Data excerpts:
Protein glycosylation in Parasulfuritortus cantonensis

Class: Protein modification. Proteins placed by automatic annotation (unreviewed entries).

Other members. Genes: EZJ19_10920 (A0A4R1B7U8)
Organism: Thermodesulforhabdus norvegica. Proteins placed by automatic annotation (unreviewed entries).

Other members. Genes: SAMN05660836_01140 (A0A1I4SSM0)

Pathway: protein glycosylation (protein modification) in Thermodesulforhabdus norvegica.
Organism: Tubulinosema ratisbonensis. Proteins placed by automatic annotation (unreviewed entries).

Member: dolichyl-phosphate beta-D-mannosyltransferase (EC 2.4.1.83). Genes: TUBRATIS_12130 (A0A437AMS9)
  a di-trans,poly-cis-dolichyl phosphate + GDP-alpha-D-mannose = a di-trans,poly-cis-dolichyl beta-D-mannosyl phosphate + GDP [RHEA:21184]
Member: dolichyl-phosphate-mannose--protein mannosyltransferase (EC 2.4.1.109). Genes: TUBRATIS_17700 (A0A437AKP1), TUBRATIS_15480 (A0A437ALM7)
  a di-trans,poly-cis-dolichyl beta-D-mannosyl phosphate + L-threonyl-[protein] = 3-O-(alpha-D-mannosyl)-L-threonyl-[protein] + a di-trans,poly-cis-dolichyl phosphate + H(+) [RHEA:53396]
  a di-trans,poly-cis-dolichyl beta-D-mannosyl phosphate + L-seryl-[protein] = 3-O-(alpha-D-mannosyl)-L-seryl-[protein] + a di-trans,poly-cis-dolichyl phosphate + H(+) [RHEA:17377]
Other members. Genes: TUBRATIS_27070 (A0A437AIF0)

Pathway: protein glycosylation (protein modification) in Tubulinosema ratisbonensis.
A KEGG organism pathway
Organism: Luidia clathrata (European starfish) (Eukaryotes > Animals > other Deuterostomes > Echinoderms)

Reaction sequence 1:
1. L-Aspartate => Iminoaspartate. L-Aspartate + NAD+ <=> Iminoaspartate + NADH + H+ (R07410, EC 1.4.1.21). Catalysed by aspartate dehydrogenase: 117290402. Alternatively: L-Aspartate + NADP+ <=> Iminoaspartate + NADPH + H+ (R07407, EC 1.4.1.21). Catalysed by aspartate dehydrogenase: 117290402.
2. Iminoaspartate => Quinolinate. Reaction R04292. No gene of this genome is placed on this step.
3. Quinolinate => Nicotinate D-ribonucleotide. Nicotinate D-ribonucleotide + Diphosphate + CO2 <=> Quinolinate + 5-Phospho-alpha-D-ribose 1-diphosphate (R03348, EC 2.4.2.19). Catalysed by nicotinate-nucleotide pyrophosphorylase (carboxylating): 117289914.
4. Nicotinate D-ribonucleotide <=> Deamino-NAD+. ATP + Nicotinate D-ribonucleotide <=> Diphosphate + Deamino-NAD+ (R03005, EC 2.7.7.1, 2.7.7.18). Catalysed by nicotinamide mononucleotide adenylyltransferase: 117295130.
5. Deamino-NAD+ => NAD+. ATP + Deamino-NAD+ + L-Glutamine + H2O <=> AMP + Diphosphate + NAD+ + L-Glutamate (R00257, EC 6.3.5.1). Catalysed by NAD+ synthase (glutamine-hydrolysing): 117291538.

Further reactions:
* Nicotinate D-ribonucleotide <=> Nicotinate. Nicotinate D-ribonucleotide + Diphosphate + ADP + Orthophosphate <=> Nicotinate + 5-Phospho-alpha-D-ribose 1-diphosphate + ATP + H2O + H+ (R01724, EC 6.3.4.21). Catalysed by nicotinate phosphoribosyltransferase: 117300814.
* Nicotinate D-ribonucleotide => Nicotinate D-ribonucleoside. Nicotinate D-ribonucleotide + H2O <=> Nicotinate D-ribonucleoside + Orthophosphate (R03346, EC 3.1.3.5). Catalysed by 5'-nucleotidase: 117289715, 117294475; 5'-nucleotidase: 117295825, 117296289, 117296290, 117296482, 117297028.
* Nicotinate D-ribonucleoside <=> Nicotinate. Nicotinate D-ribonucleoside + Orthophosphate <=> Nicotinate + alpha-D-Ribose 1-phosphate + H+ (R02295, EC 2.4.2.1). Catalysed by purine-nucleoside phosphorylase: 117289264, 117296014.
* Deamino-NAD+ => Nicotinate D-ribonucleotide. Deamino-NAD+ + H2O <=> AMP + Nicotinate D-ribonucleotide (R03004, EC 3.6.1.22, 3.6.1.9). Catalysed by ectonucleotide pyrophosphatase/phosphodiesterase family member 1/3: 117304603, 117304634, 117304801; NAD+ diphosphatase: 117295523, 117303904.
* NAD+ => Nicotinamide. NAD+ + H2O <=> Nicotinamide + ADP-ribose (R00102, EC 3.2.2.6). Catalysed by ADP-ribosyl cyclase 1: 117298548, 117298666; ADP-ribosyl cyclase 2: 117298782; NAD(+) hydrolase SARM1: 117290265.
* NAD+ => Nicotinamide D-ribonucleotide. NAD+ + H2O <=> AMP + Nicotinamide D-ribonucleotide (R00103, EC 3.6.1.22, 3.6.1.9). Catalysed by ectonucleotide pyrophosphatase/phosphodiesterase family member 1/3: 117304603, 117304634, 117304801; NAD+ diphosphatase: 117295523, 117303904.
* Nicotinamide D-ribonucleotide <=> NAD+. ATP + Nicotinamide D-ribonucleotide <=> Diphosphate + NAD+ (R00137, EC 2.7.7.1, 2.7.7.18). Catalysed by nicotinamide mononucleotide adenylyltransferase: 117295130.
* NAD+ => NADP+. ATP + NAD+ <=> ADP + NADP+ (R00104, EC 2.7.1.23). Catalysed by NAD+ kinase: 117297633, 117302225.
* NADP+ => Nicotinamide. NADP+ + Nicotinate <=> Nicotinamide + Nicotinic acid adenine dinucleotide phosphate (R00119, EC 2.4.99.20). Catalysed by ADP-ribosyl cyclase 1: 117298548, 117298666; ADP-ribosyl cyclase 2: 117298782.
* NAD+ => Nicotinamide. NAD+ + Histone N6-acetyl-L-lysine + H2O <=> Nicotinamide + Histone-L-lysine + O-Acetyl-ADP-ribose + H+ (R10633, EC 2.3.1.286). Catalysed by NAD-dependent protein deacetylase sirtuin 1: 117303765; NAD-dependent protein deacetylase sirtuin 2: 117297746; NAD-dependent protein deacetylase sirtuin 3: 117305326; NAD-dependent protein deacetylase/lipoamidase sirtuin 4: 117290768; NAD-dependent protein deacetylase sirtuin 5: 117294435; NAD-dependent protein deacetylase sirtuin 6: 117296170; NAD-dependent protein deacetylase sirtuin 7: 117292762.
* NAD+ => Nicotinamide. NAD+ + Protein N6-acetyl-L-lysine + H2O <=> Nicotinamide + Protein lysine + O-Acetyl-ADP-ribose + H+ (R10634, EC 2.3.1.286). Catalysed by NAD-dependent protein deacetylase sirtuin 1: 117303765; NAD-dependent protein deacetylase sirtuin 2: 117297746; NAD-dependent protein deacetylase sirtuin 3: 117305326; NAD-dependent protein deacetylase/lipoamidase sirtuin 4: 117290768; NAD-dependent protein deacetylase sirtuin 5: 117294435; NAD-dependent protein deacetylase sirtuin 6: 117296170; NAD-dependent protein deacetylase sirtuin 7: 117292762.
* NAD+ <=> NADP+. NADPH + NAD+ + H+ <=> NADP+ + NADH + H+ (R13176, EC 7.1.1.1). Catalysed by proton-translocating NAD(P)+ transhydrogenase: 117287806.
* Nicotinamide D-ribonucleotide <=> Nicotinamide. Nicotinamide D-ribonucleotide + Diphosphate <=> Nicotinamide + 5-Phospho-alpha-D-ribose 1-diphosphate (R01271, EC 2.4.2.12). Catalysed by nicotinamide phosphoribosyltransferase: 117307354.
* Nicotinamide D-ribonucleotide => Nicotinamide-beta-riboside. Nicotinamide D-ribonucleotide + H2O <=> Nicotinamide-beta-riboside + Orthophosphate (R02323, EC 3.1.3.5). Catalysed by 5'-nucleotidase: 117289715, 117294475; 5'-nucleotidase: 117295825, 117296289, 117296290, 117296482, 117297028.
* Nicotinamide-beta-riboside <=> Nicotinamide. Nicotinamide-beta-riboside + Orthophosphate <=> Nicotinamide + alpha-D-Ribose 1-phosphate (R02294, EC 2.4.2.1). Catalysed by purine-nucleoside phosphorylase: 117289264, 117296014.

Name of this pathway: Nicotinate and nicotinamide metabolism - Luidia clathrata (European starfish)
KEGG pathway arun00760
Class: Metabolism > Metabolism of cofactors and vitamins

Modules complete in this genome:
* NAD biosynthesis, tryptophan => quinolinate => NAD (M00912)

Your task >>
Please copy the lines in the records above between the one holding "in Tubulinosema ratisbonensis." and the one holding "Nicotinate D-ribonucleotide =>", inclusive, exactly and with no other line.

Output for this exercise >>
Pathway: protein glycosylation (protein modification) in Tubulinosema ratisbonensis.
A KEGG organism pathway
Organism: Luidia clathrata (European starfish) (Eukaryotes > Animals > other Deuterostomes > Echinoderms)

Reaction sequence 1:
1. L-Aspartate => Iminoaspartate. L-Aspartate + NAD+ <=> Iminoaspartate + NADH + H+ (R07410, EC 1.4.1.21). Catalysed by aspartate dehydrogenase: 117290402. Alternatively: L-Aspartate + NADP+ <=> Iminoaspartate + NADPH + H+ (R07407, EC 1.4.1.21). Catalysed by aspartate dehydrogenase: 117290402.
2. Iminoaspartate => Quinolinate. Reaction R04292. No gene of this genome is placed on this step.
3. Quinolinate => Nicotinate D-ribonucleotide. Nicotinate D-ribonucleotide + Diphosphate + CO2 <=> Quinolinate + 5-Phospho-alpha-D-ribose 1-diphosphate (R03348, EC 2.4.2.19). Catalysed by nicotinate-nucleotide pyrophosphorylase (carboxylating): 117289914.
4. Nicotinate D-ribonucleotide <=> Deamino-NAD+. ATP + Nicotinate D-ribonucleotide <=> Diphosphate + Deamino-NAD+ (R03005, EC 2.7.7.1, 2.7.7.18). Catalysed by nicotinamide mononucleotide adenylyltransferase: 117295130.
5. Deamino-NAD+ => NAD+. ATP + Deamino-NAD+ + L-Glutamine + H2O <=> AMP + Diphosphate + NAD+ + L-Glutamate (R00257, EC 6.3.5.1). Catalysed by NAD+ synthase (glutamine-hydrolysing): 117291538.

Further reactions:
* Nicotinate D-ribonucleotide <=> Nicotinate. Nicotinate D-ribonucleotide + Diphosphate + ADP + Orthophosphate <=> Nicotinate + 5-Phospho-alpha-D-ribose 1-diphosphate + ATP + H2O + H+ (R01724, EC 6.3.4.21). Catalysed by nicotinate phosphoribosyltransferase: 117300814.
* Nicotinate D-ribonucleotide => Nicotinate D-ribonucleoside. Nicotinate D-ribonucleotide + H2O <=> Nicotinate D-ribonucleoside + Orthophosphate (R03346, EC 3.1.3.5). Catalysed by 5'-nucleotidase: 117289715, 117294475; 5'-nucleotidase: 117295825, 117296289, 117296290, 117296482, 117297028.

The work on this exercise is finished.